**RECORDS FOR THIS EXERCISE**
◇ ◇ ◇ ◇
Pathway: Phosphonate and phosphinate metabolism - Cheilinus undulatus (humphead wrasse)
KEGG pathway cud00440
Organism: Cheilinus undulatus (humphead wrasse) (Eukaryotes > Animals > Fishes > other Teleostei)
Class: Metabolism > Metabolism of other amino acids

[Reactions]
- 2-Aminoethylphosphonate => CMP-2-aminoethylphosphonate. CTP + 2-Aminoethylphosphonate <=> Diphosphate + CMP-2-aminoethylphosphonate (R04247, EC 2.7.7.14). Catalysed by ethanolamine-phosphate cytidylyltransferase: pcyt2 (121508755), 121529153.
- CMP-2-aminoethylphosphonate => Diacylglyceryl-2-aminoethylphosphonate. CMP-2-aminoethylphosphonate + 1,2-Diacyl-sn-glycerol <=> CMP + Diacylglyceryl-2-aminoethylphosphonate (R04920, EC 2.7.8.1). Catalysed by ethanolaminephosphotransferase: selenoi (121521626); choline/ethanolamine phosphotransferase: cept1b (121505023).
- N-Trimethyl-2-aminoethylphosphonate => CMP-N-trimethyl-2-aminoethylphosphonate. CTP + N-Trimethyl-2-aminoethylphosphonate <=> Diphosphate + CMP-N-trimethyl-2-aminoethylphosphonate (R02590, EC 2.7.7.15). Catalysed by choline-phosphate cytidylyltransferase: pcyt1bb (121518866), pcyt1aa (121520523), pcyt1ba (121527201).
- CMP-N-trimethyl-2-aminoethylphosphonate => Diacylglyceryl-N-trimethyl-2-aminoethylphosphonate. CMP-N-trimethyl-2-aminoethylphosphonate + 1,2-Diacyl-sn-glycerol <=> CMP + Diacylglyceryl-N-trimethyl-2-aminoethylphosphonate (R04922, EC 2.7.8.2). Catalysed by diacylglycerol cholinephosphotransferase: chpt1 (121505560); choline/ethanolamine phosphotransferase: cept1b.
Pathway: Sulfur relay system - Salipiger sp. CCB-MM3
KEGG pathway yan04122
Organism: Salipiger sp. CCB-MM3 (Prokaryotes > Bacteria > Alphaproteobacteria > Salipiger)
Class: Genetic Information Processing > Folding, sorting and degradation

Interactions and regulation (reference wiring, genes placed by orthology):
- Key: -> activation, -| inhibition, => induced expression, =| repressed expression, --- binding, -+- dissociation, ..> indirect effect, -/- lost interaction, ... state change.
- AYJ57_00260 [iscS]/AYJ57_02975 [iscS] -> sseA/AYJ57_16970 [TST]
- AYJ57_00260 [iscS]/AYJ57_02975 [iscS] -> AYJ57_22900 [tusA]
- AYJ57_08510 [moaD] --- AYJ57_23365 [moeZR]
- AYJ57_08510 [moaD] -> AYJ57_08505 [MOCS2B]
- AYJ57_00260 [iscS]/AYJ57_02975 [iscS] -> AYJ57_23365 [moeZR]

Genes:
- AYJ57_00260: cysteine desulfurase NifS [K04487; EC 2.8.1.7]
- AYJ57_02975: aminotransferase [K04487; EC 2.8.1.7]
- sseA (AYJ57_05465): 3-mercaptopyruvate sulfurtransferase [K01011; EC 2.8.1.1, 2.8.1.2]
- AYJ57_16970: sulfurtransferase [K01011; EC 2.8.1.1, 2.8.1.2]
- AYJ57_22900: preprotein translocase subunit TatB [K04085; EC 2.8.1.-]
- AYJ57_02025: tRNA(5-methylaminomethyl-2-thiouridine)-methyltransferase [K00566; EC 2.8.1.13]
- AYJ57_08505: molybdenum cofactor biosynthesis protein MoaE [K03635; EC 2.8.1.12]
- AYJ57_08510: molybdopterin synthase sulfur carrier subunit [K03636]
- AYJ57_23365: thiamine biosynthesis protein ThiF [K21147; EC 2.7.7.80, 2.7.7.-, 2.8.1.11, 2.8.1.-]
- moaC (AYJ57_01330): cyclic pyranopterin monophosphate synthase accessory protein [K03637; EC 4.6.1.17]
- AYJ57_14260: molybdenum cofactor biosynthesis protein [K03638; EC 2.7.7.75]
- AYJ57_23380: thiamine biosynthesis protein ThiS [K03154]
AGORA2 Clostridium sulfidigenes 113A c1: NAD metabolism
Organism: Clostridium sulfidigenes 113A c1
16 reactions and 15 genes.

1. L-aspartate oxidase, EC 1.4.3.16
   L-aspartate + H2O + O2 -> Hydrogen peroxide + Ammonium + Oxaloacetate  (cytosol)
   Genes: IO99_RS10655

2. L-aspartate oxidase, EC 1.4.3.16
   L-aspartate + Fumarate -> H+ + Iminoaspartate + Succinate  (cytosol)

3. quinolinate synthase, EC 4.1.99.-
   Dihydroxyacetone phosphate + Iminoaspartate -> 2 H2O + phosphate + quinolinate(2-)  (cytosol)
   Genes: IO99_RS10650

4. Nicotinate-Nucleotide Diphosphorylase (Carboxylating), EC 2.4.2.19
   2 H+ + 5-Phospho-alpha-D-ribose 1-diphosphate + quinolinate(2-) -> CO2 + Nicotinate D-ribonucleotide + Diphosphate  (cytosol)
   Genes: IO99_RS10660

5. Nicotinate-Nucleotide Adenylyltransferase, EC 2.7.7.1, 2.7.7.18
   ATP + H+ + Nicotinate D-ribonucleotide -> Deamino-NAD+ + Diphosphate  (cytosol)
   Genes: IO99_RS00160

6. NAD synthase (nh3), EC 6.3.1.5, 6.3.5.1
   ATP + Deamino-NAD+ + Ammonium -> AMP + H+ + NAD+ + Diphosphate  (cytosol)
   Genes: IO99_RS10335

7. NAD Synthase (Glutamine-Hydrolysing), EC 6.3.5.1
   ATP + Deamino-NAD+ + L-glutamine + H2O -> AMP + L-glutamate + H+ + NAD+ + Diphosphate  (cytosol)
   Genes: IO99_RS10335

8. Nicotinate-nucleotide dimethylbenzimidazole phosphoribosyltransferase, EC 2.4.2.21
   5,6-Dimethylbenzimidazole + Nicotinate D-ribonucleotide -> N1-(5-Phospho-alpha-D-ribosyl)-5,6-dimethylbenzimidazole + H+ + Nicotinate  (cytosol)
   Genes: IO99_RS03990

9. NAPRTase, EC 2.4.2.11
   H+ + Nicotinate + 5-Phospho-alpha-D-ribose 1-diphosphate -> Nicotinate D-ribonucleotide + Diphosphate  (cytosol)
   Genes: IO99_RS06060 or IO99_RS09690

10. Nicotinate D-Ribonucleotide Phosphohydrolase, EC 3.1.3.-, 3.1.3.5
   H2O + Nicotinate D-ribonucleotide -> Nicotinate D-ribonucleoside + phosphate  (cytosol)
   Genes: IO99_RS02030 or IO99_RS15185 or IO99_RS05435

11. nucleotide phosphatase, EC 2.4.2.1
   H+ + Nicotinate + alpha-D-Ribose 1-phosphate <-> Nicotinate D-ribonucleoside + phosphate  (cytosol)
   Genes: IO99_RS01700 or IO99_RS02985

12. L-aspartate oxidase, EC 1.4.3.16
   L-aspartate + O2 -> Hydrogen peroxide + H+ + Iminoaspartate  (cytosol)
   Genes: IO99_RS10655

13. NAD Kinase, EC 2.7.1.23
   ATP + NAD+ -> ADP + H+ + NADP+  (cytosol)
   Genes: IO99_RS01655

14. NAD kinase (dTTP), EC 2.7.1.23
   dTTP + NAD+ -> dTDP + H+ + NADP+  (cytosol)
   Genes: IO99_RS01655

15. Purine-Nucleoside Phosphorylase, EC 2.4.2.-, 2.4.2.1
   phosphate + N-Ribosylnicotinamide <-> H+ + Nicotinamide + alpha-D-Ribose 1-phosphate  (cytosol)
   Genes: IO99_RS02985 or IO99_RS01700

16. nicotinamidase, EC 3.5.1.19
   H2O + Nicotinamide -> Nicotinate + Ammonium  (cytosol)
   Genes: IO99_RS09990

Genes: IO99_RS10655, IO99_RS01655, IO99_RS10335, IO99_RS06060, IO99_RS09690, IO99_RS09990, IO99_RS00160, IO99_RS03990, IO99_RS10660, IO99_RS01700, IO99_RS02985, IO99_RS02030, IO99_RS15185, IO99_RS05435, IO99_RS10650
Citrate cycle (TCA cycle) - Phalaenopsis equestris
KEGG pathway peq00020
Organism: Phalaenopsis equestris (Eukaryotes > Plants > Monocots > Orchid family)
Class: Metabolism > Carbohydrate metabolism

The citrate cycle (TCA cycle, Krebs cycle) is an important aerobic pathway for the final steps of the oxidation of carbohydrates and fatty acids. The cycle starts with acetyl-CoA, the activated form of acetate, derived from glycolysis and pyruvate oxidation for carbohydrates and from beta oxidation of fatty acids. The two-carbon acetyl group in acetyl-CoA is transferred to the four-carbon compound of oxaloacetate to form the six-carbon compound of citrate. In a series of reactions two carbons in citrate are oxidized to CO2 and the reaction pathway supplies NADH for use in the oxidative phosphorylation and other metabolic processes. The pathway also supplies important precursor metabolites including 2-oxoglutarate. At the end of the cycle the remaining four-carbon part is transformed back to oxaloacetate. According to the genome sequence data, many organisms seem to lack genes for the full cycle, but contain genes for specific segments.

## Citrate cycle (TCA cycle, Krebs cycle) (module M00009, complete in this genome)
(1) Acetyl-CoA + Oxaloacetate <=> Citrate. Citrate + CoA <=> Acetyl-CoA + H2O + Oxaloacetate (R00351, EC 2.3.3.1). Catalysed by citrate synthase: 110032156, 110039419.
(2) Citrate <=> Isocitrate. Citrate <=> cis-Aconitate + H2O (R01325, EC 4.2.1.3). Catalysed by aconitate hydratase: 110020413, 110025544, 110032099. Then: Isocitrate <=> cis-Aconitate + H2O (R01900, EC 4.2.1.3). Catalysed by aconitate hydratase: 110020413, 110025544, 110032099. Alternatively: Citrate <=> Isocitrate (R01324, EC 4.2.1.3). Catalysed by aconitate hydratase: 110020413, 110025544, 110032099.
(3) Isocitrate => 2-Oxoglutarate. Isocitrate + NADP+ <=> Oxalosuccinate + NADPH + H+ (R01899, EC 1.1.1.42). Catalysed by isocitrate dehydrogenase: 110018170, 110020843. Then: Oxalosuccinate <=> 2-Oxoglutarate + CO2 (R00268, EC 1.1.1.42). Catalysed by isocitrate dehydrogenase: 110018170, 110020843. Alternatively: Isocitrate + NADP+ <=> 2-Oxoglutarate + CO2 + NADPH + H+ (R00267, EC 1.1.1.42). Catalysed by isocitrate dehydrogenase: 110018170, 110020843. Alternatively: Isocitrate + NAD+ <=> 2-Oxoglutarate + CO2 + NADH + H+ (R00709, EC 1.1.1.41). Catalysed by isocitrate dehydrogenase (NAD+): 110019415, 110032943, 110039103.
(4) 2-Oxoglutarate + Enzyme N6-(lipoyl)lysine => [Dihydrolipoyllysine-residue succinyltransferase] S-succinyldihydrolipoyllysine. 2-Oxoglutarate + Thiamin diphosphate <=> 3-Carboxy-1-hydroxypropyl-ThPP + CO2 (R00621, EC 1.2.4.2). Catalysed by 2-oxoglutarate dehydrogenase E1 component: 110026413. Then: 3-Carboxy-1-hydroxypropyl-ThPP + Enzyme N6-(lipoyl)lysine <=> [Dihydrolipoyllysine-residue succinyltransferase] S-succinyldihydrolipoyllysine + Thiamin diphosphate (R03316, EC 1.2.4.2). Catalysed by 2-oxoglutarate dehydrogenase E1 component: 110026413. Alternatively: 2-Oxoglutarate + Enzyme N6-(lipoyl)lysine <=> [Dihydrolipoyllysine-residue succinyltransferase] S-succinyldihydrolipoyllysine + CO2 (R01700, EC 1.2.4.2). Catalysed by 2-oxoglutarate dehydrogenase E1 component: 110026413.
(5) [Dihydrolipoyllysine-residue succinyltransferase] S-succinyldihydrolipoyllysine <=> Succinyl-CoA + Enzyme N6-(dihydrolipoyl)lysine. Succinyl-CoA + Enzyme N6-(dihydrolipoyl)lysine <=> CoA + [Dihydrolipoyllysine-residue succinyltransferase] S-succinyldihydrolipoyllysine (R02570, EC 2.3.1.61). Catalysed by 2-oxoglutarate dehydrogenase E2 component (dihydrolipoamide succinyltransferase): 110024014.
(6) Enzyme N6-(dihydrolipoyl)lysine <=> Enzyme N6-(lipoyl)lysine. Enzyme N6-(dihydrolipoyl)lysine + NAD+ <=> Enzyme N6-(lipoyl)lysine + NADH + H+ (R07618, EC 1.8.1.4). Catalysed by dihydrolipoyl dehydrogenase: 110023460, 110030333, 110034825, 110037608, 110039085.
(7) Succinyl-CoA <=> Succinate. GTP + Succinate + CoA <=> GDP + Orthophosphate + Succinyl-CoA (R00432, EC 6.2.1.4). Catalysed by succinyl-CoA synthetase alpha subunit: 110020859; succinyl-CoA synthetase beta subunit: 110024938, 110024947. Alternatively: ITP + Succinate + CoA <=> IDP + Orthophosphate + Succinyl-CoA (R00727, EC 6.2.1.4). Catalysed by succinyl-CoA synthetase alpha subunit: 110020859; succinyl-CoA synthetase beta subunit: 110024938, 110024947.
(8) Succinate <=> Fumarate. Quinone + Succinate <=> Hydroquinone + Fumarate (R02164, EC 1.3.5.1). Catalysed by succinate dehydrogenase (ubiquinone) flavoprotein subunit: 110027552; succinate dehydrogenase (ubiquinone) iron-sulfur subunit: 110027012, 110027519; succinate dehydrogenase (ubiquinone) cytochrome b560 subunit: 110020255; succinate dehydrogenase (ubiquinone) subunit 4: 110025690.
(9) Fumarate <=> (S)-Malate. (S)-Malate <=> Fumarate + H2O (R01082, EC 4.2.1.2). Catalysed by fumarate hydratase, class II: 110028341.
(10) (S)-Malate <=> Oxaloacetate. (S)-Malate + NAD+ <=> Oxaloacetate + NADH + H+ (R00342, EC 1.1.1.37). Catalysed by malate dehydrogenase: 110031066; malate dehydrogenase: 110019464, 110029654, 110039052.

## Pyruvate oxidation, pyruvate => acetyl-CoA (module M00307, complete in this genome)
(1) Pyruvate + Thiamin diphosphate => 2-(alpha-Hydroxyethyl)thiamine diphosphate. Pyruvate + Thiamin diphosphate <=> 2-(alpha-Hydroxyethyl)thiamine diphosphate + CO2 (R00014, EC 1.2.4.1). Catalysed by pyruvate dehydrogenase E1 component subunit alpha: 110029319, 110038179; pyruvate dehydrogenase E1 component subunit beta: 110025328, 110025672, 110037768.
(2) 2-(alpha-Hydroxyethyl)thiamine diphosphate + Enzyme N6-(lipoyl)lysine <=> [Dihydrolipoyllysine-residue acetyltransferase] S-acetyldihydrolipoyllysine + Thiamin diphosphate (R03270, EC 1.2.4.1). Catalysed by pyruvate dehydrogenase E1 component subunit alpha: 110029319, 110038179; pyruvate dehydrogenase E1 component subunit beta: 110025328, 110025672, 110037768.
(3) [Dihydrolipoyllysine-residue acetyltransferase] S-acetyldihydrolipoyllysine <=> Acetyl-CoA + Enzyme N6-(dihydrolipoyl)lysine. Acetyl-CoA + Enzyme N6-(dihydrolipoyl)lysine <=> CoA + [Dihydrolipoyllysine-residue acetyltransferase] S-acetyldihydrolipoyllysine (R02569, EC 2.3.1.12). Catalysed by pyruvate dehydrogenase E2 component (dihydrolipoyllysine-residue acetyltransferase): 110018158, 110023727, 110028242, 110031967.
- Alternative to steps 1-3: Pyruvate => Acetyl-CoA. Pyruvate + CoA + NAD+ <=> Acetyl-CoA + CO2 + NADH + H+ (R00209, EC 1.2.1.104). Catalysed by pyruvate dehydrogenase E1 component subunit alpha: 110029319, 110038179; pyruvate dehydrogenase E1 component subunit beta: 110025328, 110025672, 110037768; dihydrolipoyl dehydrogenase: 110023460, 110030333, 110034825, 110037608, 110039085; pyruvate dehydrogenase E2 component (dihydrolipoyllysine-residue acetyltransferase): 110018158, 110023727, 110028242, 110031967.
(4) Enzyme N6-(dihydrolipoyl)lysine <=> Enzyme N6-(lipoyl)lysine. Reaction R07618 (110023460, 110030333, 110034825, 110037608, 110039085), as in step 6 of module M00009.

## Further reactions
- Acetyl-CoA + Oxaloacetate <=> Citrate. ATP + Citrate + CoA <=> ADP + Orthophosphate + Acetyl-CoA + Oxaloacetate (R00352, EC 2.3.3.8). Catalysed by ATP citrate (pro-S)-lyase: 110019251, 110019570, 110030324.
- Oxaloacetate => Phosphoenolpyruvate. ATP + Oxaloacetate <=> ADP + Phosphoenolpyruvate + CO2 (R00341, EC 4.1.1.49). Catalysed by phosphoenolpyruvate carboxykinase (ATP): 110025226, 110027691.

## Compounds on the map
Pyruvate; Acetyl-CoA; 2-Oxoglutarate; Oxaloacetate; Succinate; Thiamin diphosphate; Phosphoenolpyruvate; Succinyl-CoA; Fumarate; (S)-Malate; Citrate; Isocitrate; cis-Aconitate; 2-(alpha-Hydroxyethyl)thiamine diphosphate; Oxalosuccinate; 3-Carboxy-1-hydroxypropyl-ThPP; Enzyme N6-(lipoyl)lysine; Enzyme N6-(dihydrolipoyl)lysine; [Dihydrolipoyllysine-residue succinyltransferase] S-succinyldihydrolipoyllysine; [Dihydrolipoyllysine-residue acetyltransferase] S-acetyldihydrolipoyllysine

## Modules complete in this genome
- Citrate cycle, first carbon oxidation, oxaloacetate => 2-oxoglutarate (M00010)
- Citrate cycle, second carbon oxidation, 2-oxoglutarate => oxaloacetate (M00011)
- Gluconeogenesis, oxaloacetate => fructose-6P (M00003)
- Citrate cycle (TCA cycle, Krebs cycle) (M00009)
- Pyruvate oxidation, pyruvate => acetyl-CoA (M00307)

## Related pathways
- Glycolysis / Gluconeogenesis; Ascorbate and aldarate metabolism; Fatty acid biosynthesis; Fatty acid elongation; Fatty acid degradation; Oxidative phosphorylation; Arginine biosynthesis; Alanine, aspartate and glutamate metabolism; Valine, leucine and isoleucine degradation; Tyrosine metabolism; D-Amino acid metabolism; Glyoxylate and dicarboxylate metabolism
◇ ◇ ◇ ◇
**DIRECTIONS**
From the entries above, write out only the lines starting at the line that holds "- AYJ57_08510 [moaD] --- AYJ57_23365 [moeZR]" and ending at the line that holds "- AYJ57_16970: sulfurtransferase", keeping both and matching them exactly.

**WRITTEN RESPONSE**
- AYJ57_08510 [moaD] --- AYJ57_23365 [moeZR]
- AYJ57_08510 [moaD] -> AYJ57_08505 [MOCS2B]
- AYJ57_00260 [iscS]/AYJ57_02975 [iscS] -> AYJ57_23365 [moeZR]

Genes:
- AYJ57_00260: cysteine desulfurase NifS [K04487; EC 2.8.1.7]
- AYJ57_02975: aminotransferase [K04487; EC 2.8.1.7]
- sseA (AYJ57_05465): 3-mercaptopyruvate sulfurtransferase [K01011; EC 2.8.1.1, 2.8.1.2]
- AYJ57_16970: sulfurtransferase [K01011; EC 2.8.1.1, 2.8.1.2]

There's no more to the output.